IRF8-Cathepsin S/PAR2 axis-mediated spinal microglia-neuron crosstalk is responsible for the exacerbation of postsurgical pain induced by preoperative stress

Background: Preoperative stress has been reported to be a risk factor for chronic postsurgical pain (CPSP), and spinal microglia might play a critical role in stress-induced chronification of postsurgical pain. However, the underlying molecular mechanism is still poorly understood.

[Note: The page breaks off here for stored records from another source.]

# glucose binding (GO:0005536)

Organism: Rattus norvegicus
Source: miEAA, GO Annotations indirect mature

microRNAs (1):
- rno-miR-1-3p
Term: renal glomerular capsule
Species: Homo sapiens
Database: TISSUES (Jensen lab), knowledge channel; confidence from 1 to 5
Description: The double-walled globular dilatation that forms the beginning of a uriniferous tubule of the kidney and surrounds the glomerulus; it consists of an inner, or visceral, layer (capsular epithelium) and an outer, or parietal, layer (glomerular epithelium).
Identifier: BTO:0002297
Parent terms: part of renal corpuscle
Child terms with annotated genes: glomerular epithelium (1); capsular epithelium (1)
Aspect: BrendaTissueOBO

Genes annotated directly (1):
- GFER (growth factor, augmenter of liver regeneration): confidence 4, UniProtKB-RC
Relations of Homo sapiens PGRMC2 in curated interaction databases, through Pathway Commons

PGRMC2 interacts with ABCC1 (BioGRID) [PMID 22939629]; ACBD5 (BioGRID) [PMID 34079125]; ADIPOR2 (BioGRID) [PMID 35993436]; AKAP1 (BioGRID) [PMID 34079125]; ALK (IntAct/BioGRID) [PMID 35384245]; ANKRD46 (BioGRID) [PMID 35271311]; AQP10 (IntAct/BioGRID) [PMID 32296183]; ARF6 (BioGRID) [PMID 34079125]; ARMC8 (BioGRID) [PMID 29911972]; ART5 (BioGRID) [PMID 32296183]; ATG9A (BioGRID) [PMID 34369648]; ATP13A1 (BioGRID) [PMID 35271311]; ATP2A1 (BioGRID) [PMID 34079125]; ATP2A2 (BioGRID) [PMID 35271311]; AXL (BioGRID) [PMID 35022314]; B3GAT1 (BioGRID) [PMID 34079125]; B3GNT3 (BioGRID) [PMID 33961781]; BAG4 (IntAct/BioGRID) [PMID 32296183]; BCAP31 (BioGRID) [PMID 34079125, 35271311]; BEND7 (HPRD) [PMID 16189514]; C5 (IntAct/BioGRID) [PMID 32296183]; CA9 (BioGRID) [PMID 28692057]; CANX (IntAct/BioGRID) [PMID 29568061, 35271311]; CCDC47 (BioGRID) [PMID 35271311]; CCDC6 (BioGRID) [PMID 35384245].
PGRMC2 interacts with CCDC8 (BioGRID) [PMID 24711643]; CCDC85B (HPRD) [PMID 16189514]; CD74 (IntAct/BioGRID) [PMID 30833792]; CDC42 (BioGRID) [PMID 31871319]; CDH1 (BioGRID) [PMID 25468996]; CDK7 (BioGRID) [PMID 36042349]; CFTR (IntAct/BioGRID) [PMID 26618866, 36012204]; CKAP4 (BioGRID) [PMID 34079125]; CLDN4 (BioGRID) [PMID 36237976]; CLEC4E (BioGRID) [PMID 34709727]; CNR2 (IntAct/BioGRID) [PMID 31616248]; COIL (HPRD) [PMID 16713569]; COMTD1 (BioGRID) [PMID 33961781]; COPS2 (HPRD) [PMID 12522100]; COPZ1 (BioGRID) [PMID 35271311]; COQ8A (IntAct/BioGRID) [PMID 32707033]; COX14 (IntAct/BioGRID) [PMID 29568061]; COX20 (IntAct/BioGRID) [PMID 32296183]; COX8A (BioGRID) [PMID 34079125]; CTDNEP1 (IntAct/BioGRID) [PMID 27880917]; CUTC (HPRD) [PMID 16189514]; CXADR (BioGRID) [PMID 34079125]; CYB561D2 (IntAct/BioGRID) [PMID 32296183]; CYB5B (BioGRID) [PMID 31536960]; CYB5R3 (BioGRID) [PMID 31536960].
PGRMC2 interacts with CYP2C18 (BioGRID) [PMID 33961781]; CYP2C9 (BioGRID) [PMID 34079125]; CYP4F2 (IntAct/BioGRID) [PMID 32296183]; DCTD (HPRD) [PMID 16189514]; DCTPP1 (HPRD) [PMID 16189514]; DDOST (BioGRID) [PMID 35271311]; DERL1 (IntAct/BioGRID) [PMID 22119785, 34079125]; DGAT2L6 (IntAct/BioGRID) [PMID 32296183]; DHFR2 (BioGRID) [PMID 34079125]; DHPS (HPRD) [PMID 16189514]; DHRSX (IntAct/BioGRID) [PMID 32296183]; DMRTB1 (HPRD) [PMID 16189514]; DNAJC1 (BioGRID) [PMID 33957083]; DNAJC25 (BioGRID) [PMID 33957083]; DPP4 (BioGRID) [PMID 34709727]; DUSP22 (BioGRID) [PMID 27432908]; DUSP23 (BioGRID) [PMID 27432908]; EFNB2 (IntAct) [PMID 28904190]; EI24 (IntAct/BioGRID) [PMID 32296183]; ELOVL5 (BioGRID) [PMID 34079125]; EMD (BioGRID) [PMID 34079125]; ENOX1 (HPRD) [PMID 16189514]; EPHA8 (IntAct/BioGRID) [PMID 35384245]; ERGIC1 (BioGRID) [PMID 34079125]; ERGIC2 (BioGRID) [PMID 34079125].
PGRMC2 interacts with ESR2 (BioGRID) [PMID 29509190]; EVC2 (IntAct/BioGRID) [PMID 26638075]; FA2H (IntAct/BioGRID) [PMID 32296183]; FADS3 (BioGRID) [PMID 33961781]; FAM241A (BioGRID) [PMID 35271311]; FAXDC2 (IntAct/BioGRID) [PMID 32296183]; FFAR1 (BioGRID) [PMID 33961781]; FGFR1 (IntAct/BioGRID) [PMID 35384245]; FGFR3 (IntAct/BioGRID) [PMID 35384245]; FGFR4 (IntAct/BioGRID) [PMID 35384245]; FKBP8 (BioGRID) [PMID 32877691]; FLT4 (IntAct/BioGRID) [PMID 35384245]; FXYD6 (IntAct/BioGRID) [PMID 32296183]; GET3 (IntAct/BioGRID) [PMID 32296183]; GHITM (IntAct/BioGRID) [PMID 32296183]; GID8 (IntAct/BioGRID) [PMID 27173435, 33961781]; GJA1 (BioGRID) [PMID 34079125]; GJD3 (BioGRID) [PMID 34079125]; GNMT (HPRD) [PMID 16189514]; GOLT1B (BioGRID) [PMID 35271311]; GP5 (BioGRID) [PMID 33961781]; GPR151 (IntAct/BioGRID) [PMID 32296183]; GPR182 (BioGRID) [PMID 33961781]; HADHB (BioGRID) [PMID 31536960]; HAX1 (BioGRID) [PMID 32877691].
PGRMC2 interacts with HS2ST1 (BioGRID) [PMID 33961781]; HSCB (IntAct/BioGRID) [PMID 28380382]; HSD17B11 (BioGRID) [PMID 34079125]; HSD3B7 (BioGRID) [PMID 34079125]; IGF1R (IntAct/BioGRID) [PMID 35384245]; IKBKE (IntAct) [PMID 17353931]; INSR (IntAct/BioGRID) [PMID 35384245]; ISG15 (BioGRID) [PMID 33024031]; ITGAM (IntAct/BioGRID) [PMID 32296183]; ITPRIP (IntAct/BioGRID) [PMID 32296183, 35271311]; KCTD17 (HPRD) [PMID 16189514]; KIF3A (BioGRID) [PMID 33961781]; KRAS (BioGRID) [PMID 34079125]; KRT15 (HPRD) [PMID 16189514]; KXD1 (HPRD) [PMID 16189514]; LAMP1 (IntAct/BioGRID) [PMID 29568061, 34079125]; LAMP2 (BioGRID) [PMID 34079125]; LAMP3 (BioGRID) [PMID 34079125]; LBR (BioGRID) [PMID 35271311]; LGALS9 (BioGRID) [PMID 31995728]; LIFR (IntAct) [PMID 31585087]; LINC00632 (BioGRID) [PMID 36527092]; LMAN1 (BioGRID) [PMID 34079125]; LMBR1L (BioGRID) [PMID 31073040]; LMNA (IntAct/BioGRID) [PMID 22412018, 24927568, 29568061, 34079125].
PGRMC2 interacts with LMNB1 (BioGRID) [PMID 34079125]; LNPK (BioGRID) [PMID 34079125]; LPAR2 (BioGRID) [PMID 33961781]; LPAR3 (IntAct/BioGRID) [PMID 32296183]; LRRC59 (BioGRID) [PMID 34079125]; MAGEA11 (HPRD) [PMID 16189514]; MALL (IntAct/BioGRID) [PMID 32296183]; MAPK15 (BioGRID) [PMID 36736316]; MAPRE2 (HPRD) [PMID 16189514]; MAPT (IntAct) [PMID 35063084]; MARCHF5 (BioGRID) [PMID 32877691]; MARCKS (BioGRID) [PMID 34079125]; MBNL1 (BioGRID) [PMID 33961781]; MFHAS1 (IntAct/BioGRID) [PMID 29513927, 33961781]; MFSD5 (IntAct/BioGRID) [PMID 32296183]; MGST1 (BioGRID) [PMID 31536960]; MICA (BioGRID) [PMID 26186194]; MLXIPL (HPRD) [PMID 15163635]; MRPL42 (BioGRID) [PMID 33961781]; MTCH1 (BioGRID) [PMID 32877691]; MTCH2 (BioGRID) [PMID 32877691]; MTNAP1 (BioGRID) [PMID 32877691]; NAA40 (BioGRID) [PMID 33916271]; NCLN (BioGRID) [PMID 35271311]; NIPSNAP2 (BioGRID) [PMID 31536960].
PGRMC2 interacts with NOL3 (HPRD) [PMID 16189514]; NPC1 (BioGRID) [PMID 33144569]; NTRK1 (BioGRID) [PMID 25921289]; NTRK3 (IntAct/BioGRID) [PMID 35384245]; NUDT21 (HPRD) [PMID 16189514]; NUP155 (BioGRID) [PMID 34079125]; NUP160 (BioGRID) [PMID 24927568]; NUP35 (BioGRID) [PMID 24927568]; OPTN (BioGRID) [PMID 31723608]; ORMDL1 (IntAct/BioGRID) [PMID 32296183]; OTULIN (BioGRID) [PMID 36398858]; OTULINL (BioGRID) [PMID 31056421]; P2RY6 (IntAct/BioGRID) [PMID 30833792]; PANX1 (BioGRID) [PMID 34079125]; PCBD1 (HPRD) [PMID 16189514]; PCM1 (BioGRID) [PMID 35384245]; PEDS1 (BioGRID) [PMID 32296183]; PEDS1-UBE2V1 (BioGRID) [PMID 32296183]; PEX16 (IntAct/BioGRID) [PMID 32296183]; PGRMC1 (IntAct/BioGRID) [PMID 32296183, 35271311]; PLGRKT (IntAct) [PMID 29568061]; PLLP (IntAct/BioGRID) [PMID 32296183]; PMF1 (BioGRID) [PMID 26186194]; PMP22 (IntAct/BioGRID) [PMID 32296183]; PNPLA6 (BioGRID) [PMID 35271311].
PGRMC2 interacts with POMK (IntAct/BioGRID) [PMID 32707033]; POR (BioGRID) [PMID 35271311]; PPM1H (IntAct/BioGRID) [PMID 27880917]; PRMT6 (BioGRID) [PMID 33961781]; PRTFDC1 (HPRD) [PMID 16189514]; PTPN1 (BioGRID) [PMID 32877691]; PTRH2 (BioGRID) [PMID 29568061]; PXMP2 (BioGRID) [PMID 34079125]; RAB11A (BioGRID) [PMID 34079125, 37232246]; RAB25 (BioGRID) [PMID 37232246]; RAB29 (BioGRID) [PMID 35271311]; RAB2A (BioGRID) [PMID 34079125]; RAB35 (BioGRID) [PMID 34079125]; RAB3B (BioGRID) [PMID 34079125]; RAB4A (BioGRID) [PMID 34079125, 37232246]; RAB5A (BioGRID) [PMID 34079125]; RAB5C (BioGRID) [PMID 34079125]; RAB9A (BioGRID) [PMID 34079125]; RABAC1 (HPRD) [PMID 16189514]; RAC1 (BioGRID) [PMID 31871319]; RAC2 (BioGRID) [PMID 31871319]; RAC3 (BioGRID) [PMID 31871319]; RAF1 (BioGRID) [PMID 36244648]; REEP5 (BioGRID) [PMID 34079125]; RER1 (BioGRID) [PMID 35271311].
PGRMC2 interacts with RET (IntAct/BioGRID) [PMID 35384245]; RHBDD1 (BioGRID) [PMID 31177093]; RHBDF2 (BioGRID) [PMID 31177093]; RHOA (BioGRID) [PMID 31871319]; RHOC (BioGRID) [PMID 31871319]; RHOD (BioGRID) [PMID 31871319]; RHOF (BioGRID) [PMID 31871319]; RHOG (BioGRID) [PMID 31871319]; RHOT2 (BioGRID) [PMID 32877691]; RMDN3 (BioGRID) [PMID 32877691]; RMND5B (IntAct/BioGRID) [PMID 27173435]; RND2 (BioGRID) [PMID 31871319]; RNF4 (BioGRID) [PMID 29180619]; RNF8 (IntAct/BioGRID) [PMID 32296183]; ROR2 (IntAct/BioGRID) [PMID 35384245]; RPIA (HPRD) [PMID 16189514]; RPN1 (BioGRID) [PMID 34079125, 35271311]; RPN2 (BioGRID) [PMID 34079125, 35271311]; RUSF1 (IntAct/BioGRID) [PMID 32296183]; S100A1 (HPRD) [PMID 16189514]; SEC61B (BioGRID) [PMID 34079125, 35271311]; SEC62 (BioGRID) [PMID 34079125]; SEC63 (BioGRID) [PMID 33957083]; SERINC2 (BioGRID) [PMID 33961781]; SERPINA5 (IntAct/BioGRID) [PMID 30021884].
PGRMC2 interacts with SFXN1 (IntAct/BioGRID) [PMID 32296183]; SLC16A13 (IntAct/BioGRID) [PMID 32296183]; SLC25A46 (BioGRID) [PMID 32877691]; SLC30A8 (IntAct/BioGRID) [PMID 32296183]; SLC35B1 (BioGRID) [PMID 35271311]; SLC38A1 (IntAct/BioGRID) [PMID 32296183]; SLC39A13 (IntAct/BioGRID) [PMID 32296183]; SLC6A3 (BioGRID) [PMID 34709416]; SLC9B2 (IntAct/BioGRID) [PMID 32296183]; SMPD2 (IntAct/BioGRID) [PMID 32296183]; SNF8 (HPRD) [PMID 16189514]; SPCS3 (BioGRID) [PMID 35271311]; SPPL2B (BioGRID) [PMID 33961781]; SPTLC1 (BioGRID) [PMID 35271311]; SSR1 (BioGRID) [PMID 34079125, 35271311]; SSUH2 (BioGRID) [PMID 33961781]; ST6GAL2 (IntAct/BioGRID) [PMID 32296183]; ST7 (BioGRID) [PMID 29395067]; STIM1 (BioGRID) [PMID 34079125]; STT3B (BioGRID) [PMID 35271311]; STX3 (IntAct/BioGRID) [PMID 32296183]; STX4 (BioGRID) [PMID 34079125]; STX7 (BioGRID) [PMID 34079125]; STYK1 (IntAct/BioGRID) [PMID 35384245]; SYNE3 (BioGRID) [PMID 34079125].
PGRMC2 interacts with TAS2R19 (IntAct/BioGRID) [PMID 32296183]; TCTN2 (IntAct/BioGRID) [PMID 26638075]; TCTN3 (IntAct/BioGRID) [PMID 26638075]; TECR (IntAct/BioGRID) [PMID 32296183]; TEX101 (IntAct/BioGRID) [PMID 30097533]; TF (IntAct/BioGRID) [PMID 32296183]; TFRC (BioGRID) [PMID 34709727]; TGOLN2 (IntAct/BioGRID) [PMID 29568061]; THOC7 (HPRD) [PMID 12951069]; TIFA (HPRD) [PMID 16189514]; TMEM107 (IntAct/BioGRID) [PMID 32296183]; TMEM109 (IntAct/BioGRID) [PMID 30021884]; TMEM17 (IntAct/BioGRID) [PMID 26638075]; TMEM187 (IntAct/BioGRID) [PMID 32296183]; TMEM19 (IntAct/BioGRID) [PMID 32296183]; TMEM208 (IntAct/BioGRID) [PMID 32296183]; TMEM216 (IntAct/BioGRID) [PMID 26638075]; TMEM60 (IntAct/BioGRID) [PMID 32296183]; TMEM67 (IntAct/BioGRID) [PMID 26638075]; TMEM86A (IntAct/BioGRID) [PMID 32296183]; TMEM86B (IntAct/BioGRID) [PMID 32296183]; TMPO (BioGRID) [PMID 34079125]; TMPRSS11B (BioGRID) [PMID 34709727]; TMT1A (BioGRID) [PMID 34079125]; TOMM22 (BioGRID) [PMID 31536960].
PGRMC2 interacts with TRAF2 (HPRD) [PMID 16189514]; TRIM21 (HPRD) [PMID 16189514]; TRIM67 (BioGRID) [PMID 36215168]; TRIP13 (HPRD) [PMID 16189514]; TSC22D4 (HPRD) [PMID 16189514]; TSPAN2 (IntAct/BioGRID) [PMID 32296183]; UBE2V1 (BioGRID) [PMID 32296183]; UBXN8 (IntAct/BioGRID) [PMID 32296183]; UFL1 (BioGRID) [PMID 32807901]; VAPA (IntAct/BioGRID) [PMID 32296183, 35271311]; VEZT (BioGRID) [PMID 32296183]; VIM (HPRD) [PMID 16189514]; VIRMA (BioGRID) [PMID 29507755]; VMP1 (IntAct/BioGRID) [PMID 30833792]; WIF1 (BioGRID) [PMID 33961781]; YIPF2 (IntAct/BioGRID) [PMID 32296183]; YWHAQ (HPRD) [PMID 15163635]; ZBED1 (HPRD) [PMID 16189514]; ZDHHC21 (IntAct/BioGRID) [PMID 32296183]; ZFPL1 (IntAct/BioGRID) [PMID 32296183]; ZRANB1 (BioGRID) [PMID 35944360].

Methods: A mice model of single prolonged stress (SPS) combined with a plantar incision was used in the present study. The Von Frey test, the elevated plus maze test, and the open field test were applied to assess the pain- and anxiety-like behaviors. The effect of SPS and plantar incision, as well as the underlying mechanisms of CPSP, were determined by utilizing immunohistochemistry, immunofluorescence staining, and Western blotting.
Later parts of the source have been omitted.